***** DATASET RECORDS
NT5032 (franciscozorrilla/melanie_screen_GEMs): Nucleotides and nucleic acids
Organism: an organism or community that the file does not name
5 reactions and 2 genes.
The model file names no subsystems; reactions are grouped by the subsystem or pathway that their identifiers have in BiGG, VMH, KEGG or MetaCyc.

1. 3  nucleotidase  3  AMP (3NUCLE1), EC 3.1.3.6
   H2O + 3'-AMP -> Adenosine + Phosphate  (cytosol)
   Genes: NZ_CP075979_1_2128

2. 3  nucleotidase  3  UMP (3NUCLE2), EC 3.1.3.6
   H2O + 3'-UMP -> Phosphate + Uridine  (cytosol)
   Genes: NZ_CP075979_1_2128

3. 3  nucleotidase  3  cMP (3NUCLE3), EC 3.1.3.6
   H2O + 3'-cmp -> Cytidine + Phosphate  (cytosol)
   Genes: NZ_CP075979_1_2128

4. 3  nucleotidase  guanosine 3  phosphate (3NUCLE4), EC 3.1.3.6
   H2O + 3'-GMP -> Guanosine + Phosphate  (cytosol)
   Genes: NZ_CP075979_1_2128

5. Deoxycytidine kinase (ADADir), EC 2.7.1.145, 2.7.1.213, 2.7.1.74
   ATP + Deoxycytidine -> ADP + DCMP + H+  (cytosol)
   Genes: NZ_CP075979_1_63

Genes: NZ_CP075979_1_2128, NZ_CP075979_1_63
**********
***** DATASET RECORDS
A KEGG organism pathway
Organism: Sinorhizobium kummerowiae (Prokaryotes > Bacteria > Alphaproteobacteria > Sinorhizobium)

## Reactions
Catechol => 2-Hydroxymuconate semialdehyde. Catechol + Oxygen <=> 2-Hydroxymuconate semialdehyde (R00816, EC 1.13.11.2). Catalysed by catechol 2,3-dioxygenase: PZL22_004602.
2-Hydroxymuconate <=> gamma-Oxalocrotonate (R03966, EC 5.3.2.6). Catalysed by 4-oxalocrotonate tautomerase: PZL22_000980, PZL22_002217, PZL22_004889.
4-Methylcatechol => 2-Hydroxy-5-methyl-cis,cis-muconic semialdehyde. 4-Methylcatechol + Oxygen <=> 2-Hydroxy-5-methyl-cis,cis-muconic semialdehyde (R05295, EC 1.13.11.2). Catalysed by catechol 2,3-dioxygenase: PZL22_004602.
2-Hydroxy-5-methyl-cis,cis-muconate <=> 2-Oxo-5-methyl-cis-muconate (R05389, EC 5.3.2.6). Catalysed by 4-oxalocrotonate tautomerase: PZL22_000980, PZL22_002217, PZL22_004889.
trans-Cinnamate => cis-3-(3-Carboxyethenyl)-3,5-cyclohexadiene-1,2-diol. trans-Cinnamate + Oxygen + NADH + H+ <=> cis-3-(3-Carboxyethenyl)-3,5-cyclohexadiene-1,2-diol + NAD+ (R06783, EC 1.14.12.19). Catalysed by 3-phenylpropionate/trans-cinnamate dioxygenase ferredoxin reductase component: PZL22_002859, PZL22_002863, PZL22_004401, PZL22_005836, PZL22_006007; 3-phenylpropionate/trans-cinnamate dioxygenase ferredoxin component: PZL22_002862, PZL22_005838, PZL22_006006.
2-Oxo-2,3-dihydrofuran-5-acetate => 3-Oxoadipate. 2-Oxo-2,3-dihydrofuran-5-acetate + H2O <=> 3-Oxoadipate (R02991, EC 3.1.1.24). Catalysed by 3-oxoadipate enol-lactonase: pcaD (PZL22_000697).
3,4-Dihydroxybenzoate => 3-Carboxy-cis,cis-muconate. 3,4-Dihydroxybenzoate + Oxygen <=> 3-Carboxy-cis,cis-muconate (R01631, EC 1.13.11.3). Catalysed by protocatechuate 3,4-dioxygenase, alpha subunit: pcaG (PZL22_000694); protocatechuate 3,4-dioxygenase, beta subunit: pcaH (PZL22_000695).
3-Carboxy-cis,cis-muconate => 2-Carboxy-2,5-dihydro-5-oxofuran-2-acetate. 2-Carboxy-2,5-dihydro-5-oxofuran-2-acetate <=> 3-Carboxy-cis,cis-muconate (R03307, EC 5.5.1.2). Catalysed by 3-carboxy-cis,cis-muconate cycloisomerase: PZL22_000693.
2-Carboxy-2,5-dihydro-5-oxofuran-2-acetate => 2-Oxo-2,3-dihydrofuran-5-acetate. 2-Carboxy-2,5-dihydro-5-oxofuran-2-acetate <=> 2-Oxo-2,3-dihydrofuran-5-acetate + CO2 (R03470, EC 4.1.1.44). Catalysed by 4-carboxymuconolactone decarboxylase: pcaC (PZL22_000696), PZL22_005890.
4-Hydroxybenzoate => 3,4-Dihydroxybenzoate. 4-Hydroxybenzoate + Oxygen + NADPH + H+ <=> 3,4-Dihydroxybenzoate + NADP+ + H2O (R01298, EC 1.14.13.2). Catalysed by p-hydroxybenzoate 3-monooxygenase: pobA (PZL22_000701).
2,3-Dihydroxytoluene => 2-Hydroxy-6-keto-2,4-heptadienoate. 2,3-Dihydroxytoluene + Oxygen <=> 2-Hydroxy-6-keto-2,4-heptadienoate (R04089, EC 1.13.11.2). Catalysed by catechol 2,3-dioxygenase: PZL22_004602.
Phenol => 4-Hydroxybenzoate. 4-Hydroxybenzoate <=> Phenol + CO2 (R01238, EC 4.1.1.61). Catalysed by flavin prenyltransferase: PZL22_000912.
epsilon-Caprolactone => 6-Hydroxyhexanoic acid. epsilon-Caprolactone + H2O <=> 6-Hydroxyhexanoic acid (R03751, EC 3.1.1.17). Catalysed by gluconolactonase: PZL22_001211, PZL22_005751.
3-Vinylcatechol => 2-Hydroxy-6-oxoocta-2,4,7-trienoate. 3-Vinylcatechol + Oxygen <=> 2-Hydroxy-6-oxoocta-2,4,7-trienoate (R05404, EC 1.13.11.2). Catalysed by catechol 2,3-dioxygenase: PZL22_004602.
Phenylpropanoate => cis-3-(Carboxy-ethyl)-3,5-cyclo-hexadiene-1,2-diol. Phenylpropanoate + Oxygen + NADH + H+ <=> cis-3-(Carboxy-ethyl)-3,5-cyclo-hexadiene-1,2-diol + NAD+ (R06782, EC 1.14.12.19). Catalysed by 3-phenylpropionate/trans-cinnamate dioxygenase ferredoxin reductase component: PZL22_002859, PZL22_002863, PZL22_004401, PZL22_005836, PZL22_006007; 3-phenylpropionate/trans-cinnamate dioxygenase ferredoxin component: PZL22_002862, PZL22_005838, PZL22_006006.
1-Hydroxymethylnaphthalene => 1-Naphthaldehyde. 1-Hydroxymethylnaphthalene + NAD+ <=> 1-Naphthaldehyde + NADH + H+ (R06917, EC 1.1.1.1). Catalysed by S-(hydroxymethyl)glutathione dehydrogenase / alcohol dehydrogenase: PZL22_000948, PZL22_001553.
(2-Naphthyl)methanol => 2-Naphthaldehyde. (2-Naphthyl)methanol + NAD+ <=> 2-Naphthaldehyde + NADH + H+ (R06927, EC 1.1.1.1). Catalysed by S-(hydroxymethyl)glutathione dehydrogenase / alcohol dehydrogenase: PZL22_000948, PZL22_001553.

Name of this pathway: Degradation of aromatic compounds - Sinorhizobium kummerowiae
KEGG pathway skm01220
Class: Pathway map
**********
● **ACTIVITY**
In the material above, find the line containing "NT5032 (franciscozorrilla/melanie_screen_GEMs): Nucleotides" and the line containing "Genes: NZ_CP075979_1_63", then write out exactly those two lines and every line between them, and nothing more.

● **RESULT BELOW**
NT5032 (franciscozorrilla/melanie_screen_GEMs): Nucleotides and nucleic acids
Organism: an organism or community that the file does not name
5 reactions and 2 genes.
The model file names no subsystems; reactions are grouped by the subsystem or pathway that their identifiers have in BiGG, VMH, KEGG or MetaCyc.

1. 3  nucleotidase  3  AMP (3NUCLE1), EC 3.1.3.6
   H2O + 3'-AMP -> Adenosine + Phosphate  (cytosol)
   Genes: NZ_CP075979_1_2128

2. 3  nucleotidase  3  UMP (3NUCLE2), EC 3.1.3.6
   H2O + 3'-UMP -> Phosphate + Uridine  (cytosol)
   Genes: NZ_CP075979_1_2128

3. 3  nucleotidase  3  cMP (3NUCLE3), EC 3.1.3.6
   H2O + 3'-cmp -> Cytidine + Phosphate  (cytosol)
   Genes: NZ_CP075979_1_2128

4. 3  nucleotidase  guanosine 3  phosphate (3NUCLE4), EC 3.1.3.6
   H2O + 3'-GMP -> Guanosine + Phosphate  (cytosol)
   Genes: NZ_CP075979_1_2128

5. Deoxycytidine kinase (ADADir), EC 2.7.1.145, 2.7.1.213, 2.7.1.74
   ATP + Deoxycytidine -> ADP + DCMP + H+  (cytosol)
   Genes: NZ_CP075979_1_63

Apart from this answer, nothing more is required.